25 Şubat 2010 Perşembe

Bond çanta, Sharon Clark, Büyükelçi Jeffrey, Melis Sökmen... Jazz never ends

Ankara’da ‘bond çanta’ devrine girilmiş, ben halen caz konserlerinde boy gösteriyorum. Oysa ki cümle alem, öğleden beri o bond çantalarda neler olduğunu öğrenmek için çırpınıyor. Tamam itiraf ediyorum, ben de çok çırpındım ama fayda yok. Kolay tabi, Ergenekon demek, tutuklu askerler demek, darbe olacak mı olmayacak mı diye fal açmak… Nerde, ayrıntılar nerde…Durun, ben şimdi şu güzelim caz konser programımı da bir tamamlayayım, darbe olaylarının ayrıntısına daha bir heyecanlı giriş yaparım belki.

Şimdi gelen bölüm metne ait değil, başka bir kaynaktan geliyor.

Column: DNEU-85-0-s004.xlsx-unique_proteins_Stepler_et_al-Supplementary_table_S2_proteins_uniquely_identified_in_Stepler_et_al
Genes (1352): AARS1, ABCB10, ABCC1, ABCC3, ABCD4, ABHD17A, ABHD18, ABI1, ABITRAM, ABTB1, ACAD11, ACBD4, ACOT4, ACOX2, ACP6, ACSL5, ACTBL2, ACVR2B, ADAMTS17, ADAR, ADCK1, ADGRA3, ADH4, ADISSP, ADPRS, ADSS1, ADSS2, AFG2A, AGBL4, AGGF1, AIMP2, AKAP13, ALAD, ALAS1, ALG1, ALG2, ALG5, ALG6, ALKBH5, AMBRA1, AMOTL2, AMY1A, ANAPC13, ANKHD1, ANKRD11, ANKRD13A, ANKRD31, ANKRD49, ANKRD54, ANKS3, ANKZF1, ANLN, ANPEP, ANTKMT, APBA3, APBB1IP, ARAP3, ARFRP1, ARG2, ARHGAP11B, ARHGAP19, ARHGAP26, ARHGAP29, ARHGAP40, ARHGAP45, ARHGAP8, ARHGEF16, ARHGEF17, ARID3A, ARID3B, ARL13B, ARL14EP, ARL6, ARL6IP4, ASPG, ASPM, ASTL, ATAD2, ATAD5, ATF7, ATG12, ATG14, ATIC, ATM, ATOX1, ATP13A3, ATP5MC2, ATP6V0A2, ATP6V0A4, ATPSCKMT, ATR, ATRIP, ATXN2L, ATXN3L, ATXN7L3, AURKB, AXIN1, B4GALT4, B9D2, BABAM2, BACH1, BANF1, BAP1, BARD1, BAZ1B, BAZ2B, BBS2, BBS7, BBS9, BBX, BCAP31, BCDIN3D, BCL10, BEND3, BET1L, BIRC5, BLOC1S4, BLOC1S6, BLZF1, BMS1, BORA, BRAT1, BRCA1, BRD1, BRD8, BRF1, BRIP1, BRIX1, BSDC1, BUB1, BUB1B, BUD23, C19orf25, C1GALT1, C3, C4A, C4BPA, C9orf85, CA5A, CABIN1, CACTIN, CALCOCO2, CALM1, CAMKK1, CAMKV, CAND2, CASP1, CASP6, CASP7, CASP8, CASTOR2, CC2D1A, CC2D2A, CCDC102A, CCDC117, CCDC174, CCDC59, CCDC61, CCDC88B, CCDC97, CCNA2, CCNB2, CCNB3, CCND1, CCNH, CCNL1, CCNL2, CCNYL1, CCPG1, CD2AP, CD40, CDC20, CDC27, CDC34, CDC42EP1, CDC45, CDCA2, CDCA3, CDCA7L, CDCA8, CDH1, CDK10, CDK13, CDK5RAP1, CDK8, CDKAL1, CDON, CDR2, CDYL, CECR2, CELSR2, CENPC, CENPE, CENPF, CENPK, CENPT, CEP135, CEP295, CEP350, CEP55, CEP83, CEP85, CEP95, CERT1, CFAP210, CGNL1, CHAF1A, CHAF1B, CHD1L, CHD7, CHDH, CHEK1, CHFR, CHPF2, CHRAC1, CHRD, CHST3, CHTF18, CIB4, CIP2A, CKAP2L, CKAP4, CLEC16A, CLK4, CLMN, CLSPN, CMSS1, CNEP1R1, CNOT8, COA7, COG7, COG8, COX16, CPLX3, CPM, CR1L, CRB2, CRCP, CREM, CRYBG2, CSAD, CSNK2A2, CST3, CTNNAL1, CTSA, CYB5R1, CYBRD1, CYP26C1, CYP27C1, DCAF11, DCAF13, DCAF15, DCLK2, DCLRE1C, DCUN1D2, DDAH1, DDO, DDR1, DDTL, DDX23, DDX24, DDX28, DDX31, DDX4, DDX49, DDX51, DDX52, DDX54, DDX55, DDX59, DENND11, DENND2B, DENND2D, DENND4C, DEPDC1, DEPDC1B, DEPDC5, DERA, DES, DGKQ, DHX33, DHX35, DHX37, DIMT1, DIRAS2, DIS3L, DLGAP5, DNAAF10, DNAJC1, DNAJC24, DNMT3B, DOK1, DPCD, DPYD, DPYS, DQX1, DROSHA, DSCC1, DSG2, DTD2, DTNBP1, DTX3L, DUS1L, DUS2, DUS4L, DUSP6, DYNLL1, DYSF, E2F4, E2F5, E2F6, E2F8, EAPP, EARS2, ECE1, ECSIT, ECT2, EDEM1, EDEM3, EDRF1, EED, EEF1AKMT2, EEF1B2, EEF2K, EEF2KMT, EEIG1, EIF2AK1, EIF2AK3, EIF2AK4, ELF1, ELF2, EMB, EMG1, ENOX2, ENPP3, ENTPD4, ENTR1, EPC2, EPCAM, EPHA2, ERAL1, ERCC3, ERCC4, ERCC6, ERCC6L, ERI1, ERMP1, ERO1A, ESCO1, ESF1, ESPL1, ESRP1, ESRP2, ETV6, EXO1, EXOSC3, EXT2, EYA2, EYA3, EZH2, FAM110C, FAM133B, FAM13A, FAM32A, FAM89A, FANCB, FANCG, FANCI, FARSA, FAU, FBLIM1, FBN2, FBXL12, FBXO31, FBXO9, FBXW5, FBXW9, FCF1, FERMT1, FGD5, FGFR1, FGFR1OP2, FHIP1B, FHIP2A, FHL3, FHOD1, FHOD3, FIGNL1, FIGNL2, FIP1L1, FKBP1A, FLNA, FLOT1, FOXD3, FOXK1, FRMD1, FRZB, FST, FUS, G2E3, GALNT11, GALNT6, GARRE1, GAS2L1, GATA4, GATA6, GATAD1, GBP1, GCC1, GEMIN6, GEN1, GET3, GFOD2, GFPT2, GGA2, GID4, GINS3, GIT2, GJC1, GKAP1, GLA, GLE1, GLI2, GLI3, GLMP, GLT1D1, GMEB1, GMEB2, GMNN, GNAS, GNL2, GNPNAT1, GNPTG, GPATCH1, GPATCH8, GPKOW, GPRC5C, GPRIN1, GRB10, GREB1L, GRIPAP1, GRTP1, GSDMA, GSE1, GSTCD, GTF3A, GTF3C1, GTF3C3, GTF3C4, GTF3C6, GTSE1, GUK1, GXYLT1, GYG2, H1-8, H2AZ2, H6PD, HAPLN1, HAPSTR1, HARS1, HARS2, HAUS1, HAUS2, HAUS3, HAUS6, HAX1, HDAC7, HDAC8, HDHD5, HELB, HELLS, HELZ, HEMK1, HERPUD2, HIC2, HIRA, HJURP, HMCN1, HMG20B, HMGA2, HNRNPH2, HPDL, HPS3, HPS5, HS1BP3, HSCB, HSF1, HSF2, HSPBP1, HTD2, HUNK, HUS1, HYCC1, HYKK, HYLS1, HYOU1, IBA57, ICE1, ICE2, IDUA, IFNAR1, IFNGR1, IFT172, IFT20, IFT25, IFT52, IFT54, IFT57, IFT80, IGDCC3, IGDCC4, IGSF9, IKBKB, ILF3, ILRUN, IMP3, IMPACT, INCENP, ING1, INO80, INO80B, INO80C, INPP5B, INTS6, INTS8, IRF3, ITFG2, ITGA4, ITPR2, IVNS1ABP, JARID2, JMJD1C, KANK1, KANSL1, KANSL1L, KANSL3, KARS1, KAT2A, KAT6A, KATNA1, KATNBL1, KBTBD8, KCTD20, KDM2A, KDM3A, KDM4A, KDM4B, KDM5A, KDM5B, KDM6A, KHDC4, KIAA0753, KIAA1217, KIF11, KIF13A, KIF15, KIF16B, KIF18B, KIF23, KIF2C, KIF4B, KIF7, KIN, KLHDC10, KLHL11, KMT2C, KMT2D, KNL1, KNOP1, KNSTRN, KPNA7, KRIT1, KRR1, KRT18, KRT19, KRT5, KRT7, KXD1, L3MBTL2, L3MBTL3, LAMA5, LBH, LCOR, LDLR, LEMD3, LENG8, LIG1, LIG4, LIN28A, LIN28B, LIN54, LMBR1, LMO1, LOXL1, LPCAT2, LPCAT3, LRCH3, LRIF1, LRIG1, LRP2, LRP4, LRP6, LRRC8D, LRRN4, LSG1, LSM11, LTV1, LYAR, LYRM1, LYRM9, MAD2L1BP, MAGT1, MALT1, MAN1C1, MAN2A1, MAP2K5, MAP3K21, MAPK11, MAPK13, MAPK6, MAPKAP1, MAPKAPK3, MARF1, MARK2, MARS2, MASTL, MAT2A, MBD4, MBIP, MBTD1, MBTPS1, MCAM, MCC, MCM10, MCRS1, MCUB, MCUR1, MEAF6, MED10, MED13L, MED19, MED27, MELK, MEPCE, MEST, METTL5, MEX3D, MFGE8, MGA, MGME1, MICAL2, MICU2, MIER1, MIER2, MIS18A, MIS18BP1, MITD1, MKI67, MKRN1, MLH1, MLLT10, MMS22L, MN1, MOGAT2, MOV10, MPHOSPH6, MRPL34, MRPL51, MRPL54, MRPL9, MRPS18C, MRPS28, MRPS33, MRTO4, MSANTD4, MSL1, MSL2, MSL3, MT-ND5, MTA3, MTARC1, MTERF3, MTF2, MTFP1, MTFR1, MTG1, MTG2, MTHFD2, MTHFR, MTHFSD, MTM1, MTMR10, MTMR12, MTO1, MTRF1, MTRR, MUC6, MYL3, MYNN, MYO18A, MYO19, MYO1A, MYO1E, MYO9B, MYOF, NAA50, NAALADL2, NAB2, NADK, NAMPT, NBEAL1, NCAPD3, NCAPG2, NCAPH, NCDN, NCOA2, NDC80, NDE1, NDUFA7, NDUFAF5, NDUFB1, NDUFB7, NECAP2, NEDD1, NEIL1, NEK6, NEMP1, NET1, NFAT5, NFKB1, NFKB2, NFRKB, NFX1, NHERF1, NHSL1, NHSL3, NIBAN2, NIFK, NKTR, NLE1, NMI, NOC2L, NOC3L, NOL10, NOL12, NOL6, NOL7, NOL8, NOM1, NOP53, NOS1AP, NOTCH1, NPM2, NPRL3, NR2C1, NR2F6, NR6A1, NRBF2, NRBP2, NRDE2, NSD3, NSMAF, NSMCE2, NSRP1, NSUN5, NUAK2, NUBPL, NUDT15, NUF2, NUFIP1, NUS1, NUSAP1, NWD1, OBI1, ODF2, OGFOD3, OMA1, ORC1, ORC2, ORC4, ORC6, ORMDL3, OTUD6B, OTX1, OXNAD1, P2RX4, PABIR1, PABPN1, PACS1, PACSIN3, PAICS, PAK1IP1, PAN2, PANK1, PANK3, PAPPA, PARD3B, PARD6B, PARD6G, PARK7, PARP9, PARS2, PASK, PATJ, PATL2, PBK, PBX4, PC, PCGF6, PCNT, PDGFRL, PDP2, PDZRN3, PEDS1, PELI2, PEX13, PEX3, PFDN2, PGAP6, PGR, PHC1, PHF10, PHF13, PHF20L1, PHKA1, PHLPP2, PHTF1, PHYH, PIAS2, PIAS4, PIBF1, PIK3C2A, PIK3CB, PINX1, PIWIL1, PKIG, PKN3, PKP2, PLA2G4A, PLBD1, PLCH1, PLEKHA7, PLEKHF2, PLEKHG1, PLEKHJ1, PLEKHM1, PLEKHO2, PLIN3, PLIN5, PLK1, PLPP5, PMS1, PMS2, PNKP, PNPLA7, POLE, POLE2, POLE3, POLE4, POLG2, POLR1A, POLR1B, POLR1D, POLR1F, POLR3B, POLR3D, POLR3F, POLR3H, POMGNT1, POP4, POU2F1, PPAT, PPCDC, PPHLN1, PPIL2, PPIL4, PPP1R12C, PPP1R9B, PRDM15, PRIM2, PRKAB1, PRKAG1, PRKD1, PRKD3, PRORP, PRPF39, PRR14L, PRRC2C, PRTG, PRXL2A, PSMC3IP, PTBP3, PTCD1, PTER, PTGDS, PTPN14, PUM3, PUS3, PWWP3B, PYM1, QPCTL, QSER1, QTRT1, RAB11FIP1, RAB11FIP4, RAB2B, RAB31, RAB32, RABGGTA, RACGAP1, RAD18, RAD51, RAD54B, RAD54L2, RALGPS1, RANBP6, RAP2C, RARS1, RASA2, RASAL3, RASSF7, RASSF8, RAVER2, RB1, RBFA, RBL1, RBM24, RBM41, RBP4, RBP5, RBPMS, RBPMS2, RDH10, RECQL, RECQL5, RELA, REPS2, REXO1, REXO4, REXO5, RFWD3, RFX2, RFX7, RFXANK, RFXAP, RGCC, RHBDF2, RHEB, RHPN2, RIF1, RILPL2, RIOK1, RIPK2, RLF, RLIM, RMP64, RNASEH1, RNASEH2B, RNASET2, RNF10, RNF114, RNF115, RNF213, RNF216, RNF41, RNF6, RNF8, RNLS, ROCK1, ROR1, RPAP2, RPF1, RPL39, RPN1, RPP25L, RPP38, RPP40, RPRD1B, RPS19, RPS19BP1, RPS25, RPS4X, RPUSD4, RREB1, RRM2, RRP1B, RRP7A, RRS1, RSAD1, RSBN1L, RSL24D1, RSPH1, RSPRY1, RTEL1, RTF2, RTN3, RWDD2A, RXRA, SALL1, SALL4, SAMD11, SAMD4B, SAP18, SAP30, SAPCD2, SARAF, SASH1, SASH3, SASS6, SAV1, SCAF11, SCARA5, SCO1, SCYL3, SDAD1, SDK1, SDSL, SEC61G, SECISBP2, SEMA4G, SENP1, SEPSECS, SEPTIN6, SESN3, SETD6, SETDB1, SETX, SFRP2, SFSWAP, SFXN2, SGF29, SH2D6, SHCBP1, SHISA2, SHQ1, SHROOM3, SIL1, SINHCAF, SIRT6, SIX5, SKA3, SKI, SKIC8, SKP2, SLBP, SLC11A2, SLC16A1, SLC16A10, SLC18B1, SLC25A11, SLC25A15, SLC25A26, SLC25A34, SLC25A42, SLC29A1, SLC2A9, SLC30A5, SLC30A6, SLC33A1, SLC34A2, SLC35D1, SLC36A1, SLC38A10, SLC38A9, SLC43A2, SLC4A1AP, SLC4A7, SLC66A3, SLC8A1, SLC9A1, SLX4, SLX9, SMARCAD1, SMC1A, SMC5, SMG8, SMTN, SMURF2, SNAPIN, SNRPB, SNTA1, SNUPN, SNX16, SNX7, SOAT1, SOWAHA, SOWAHC, SPAG5, SPART, SPATA13, SPC25, SPCS1, SPDL1, SPG11, SPICE1, SPINT1, SPP1, SPPL3, SPRYD3, SRBD1, SREBF2, SRFBP1, SRSF7, ST14, ST6GALNAC3, STBD1, STK11IP, STK24, STK40, STN1, STRA6, STX5, STXBP3, SUCO, SUMF1, SUPT20H, SUPT3H, SUPT7L, SURF2, SYF2, SYK, SYNE1, SYNJ2, SYNJ2BP, SYPL1, SZT2, TAB2, TACC3, TADA1, TAF11, TAF2, TAF3, TAF5, TAF5L, TAF6, TAF6L, TANGO6, TARBP1, TASOR, TATDN3, TBC1D12, TBC1D22A, TBC1D25, TBC1D7, TBL1X, TCF3, TCIRG1, TDG, TDP2, TEAD1, TEAD3, TERF2IP, TET1, TFAP2E, TFAP4, TFB1M, TFDP3, TGOLN2, THADA, THBS1, TIAM1, TICAM1, TIMELESS, TIMM21, TIMM50, TIPE1, TIPIN, TLCD1, TLE4, TLK1, TLK2, TMA16, TMBIM6, TMCO6, TMEM101, TMEM120B, TMEM131, TMEM131L, TMEM141, TMEM164, TMEM168, TMEM192, TMEM201, TMEM223, TMEM39B, TMEM9B, TMOD1, TMPRSS9, TNFRSF14, TNKS, TNNC1, TNNI1, TNNT2, TOB2, TOPBP1, TOPORS, TP53, TP53BP2, TP53RK, TPMT, TPX2, TRAF2, TRAF3IP2, TRANK1, TRIM13, TRIM23, TRIM24, TRIM54, TRIM71, TRIP13, TRIR, TRIT1, TRMT10A, TRMT44, TRMU, TRPC4AP, TRPM7, TRUB1, TRUB2, TSEN54, TSFM, TSG101, TSTD2, TTC14, TTC17, TTC28, TTC3, TTC38, TTC39A, TTF2, TTI1, TTK, TTLL4, TTLL8, TTYH1, TUBA1A, TUBA3E, TUBA4B, TUBAL3, TUBB2A, TUBB3, TUBGCP4, TUBGCP6, TUT4, TVP23B, TXNL4A, TYW1, U2AF2, UACA, UBAP1, UBE2E2, UBE2J2, UBE2R2, UBE2S, UBE2U, UBE3B, UBN2, UBOX5, UBR2, UHRF1, UIMC1, UMAD1, UNC13B, UNC5B, UPF3B, URB1, URB2, USP1, USP13, USP28, USP3, USP30, USP44, USP54, UTP11, UTP15, UTP20, UTP23, UTP25, UTP6, UVSSA, VNN1, VPS25, VPS37A, VPS54, WASHC1, WASHC5, WDFY2, WDHD1, WDR24, WDR35, WDR53, WDR55, WDR59, WDR6, WDR74, WDR75, WDR76, WEE1, WNT4, WWC2, WWOX, XPC, XPNPEP3, YEATS2, YIPF5, YJU2, ZBTB21, ZBTB32, ZBTB34, ZBTB46, ZBTB7A, ZC3H11B, ZC3H3, ZC4H2, ZCCHC2, ZCCHC9, ZDHHC13, ZFAND3, ZFC3H1, ZFP36L2, ZFX, ZHX2, ZIC3, ZMYM2, ZMYM3, ZNF143, ZNF212, ZNF236, ZNF276, ZNF277, ZNF280D, ZNF292, ZNF318, ZNF335, ZNF407, ZNF451, ZNF512, ZNF516, ZNF532, ZNF592, ZNF593, ZNF638, ZNF639, ZNF654, ZNF710, ZNF800, ZNF853, ZNG1A, ZNHIT3, ZNHIT6, ZSWIM8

Fotoğrafta yanımda duran kara kadın var ya, tam bir efsane. Washington’un önde gelen Afro-Amerikan kadın vokalistlerinden Sharon Clark. Ödüllü bir caz sanatçısı. Dünya çapında konserler veriyor. Bu kez Amerikan’ın Ankara Büyükelçisi James Jeffrey’in evinde bizim için söyledi. Ama ne caz. Gerçek caz. Yüzde yüz caz. Kendisine de bizim cazdaki meşhur ismimiz Melis Sökmen eşlik etti. Arkada nefis bir orkestra var. Davul; Emre Kartari. Lyle Link; saksafon. Bu çikolata tadındaki saksafonu bir daha yemek isteyenler Cuma akşamı Türk Amerikan Derneği’nin yolunu tutacaklar. Kendisi orda olacak. Hem de Sharon Clark ve diğerleriyle. Piyano’da Skip Gailes. Bas: Matthew Hall.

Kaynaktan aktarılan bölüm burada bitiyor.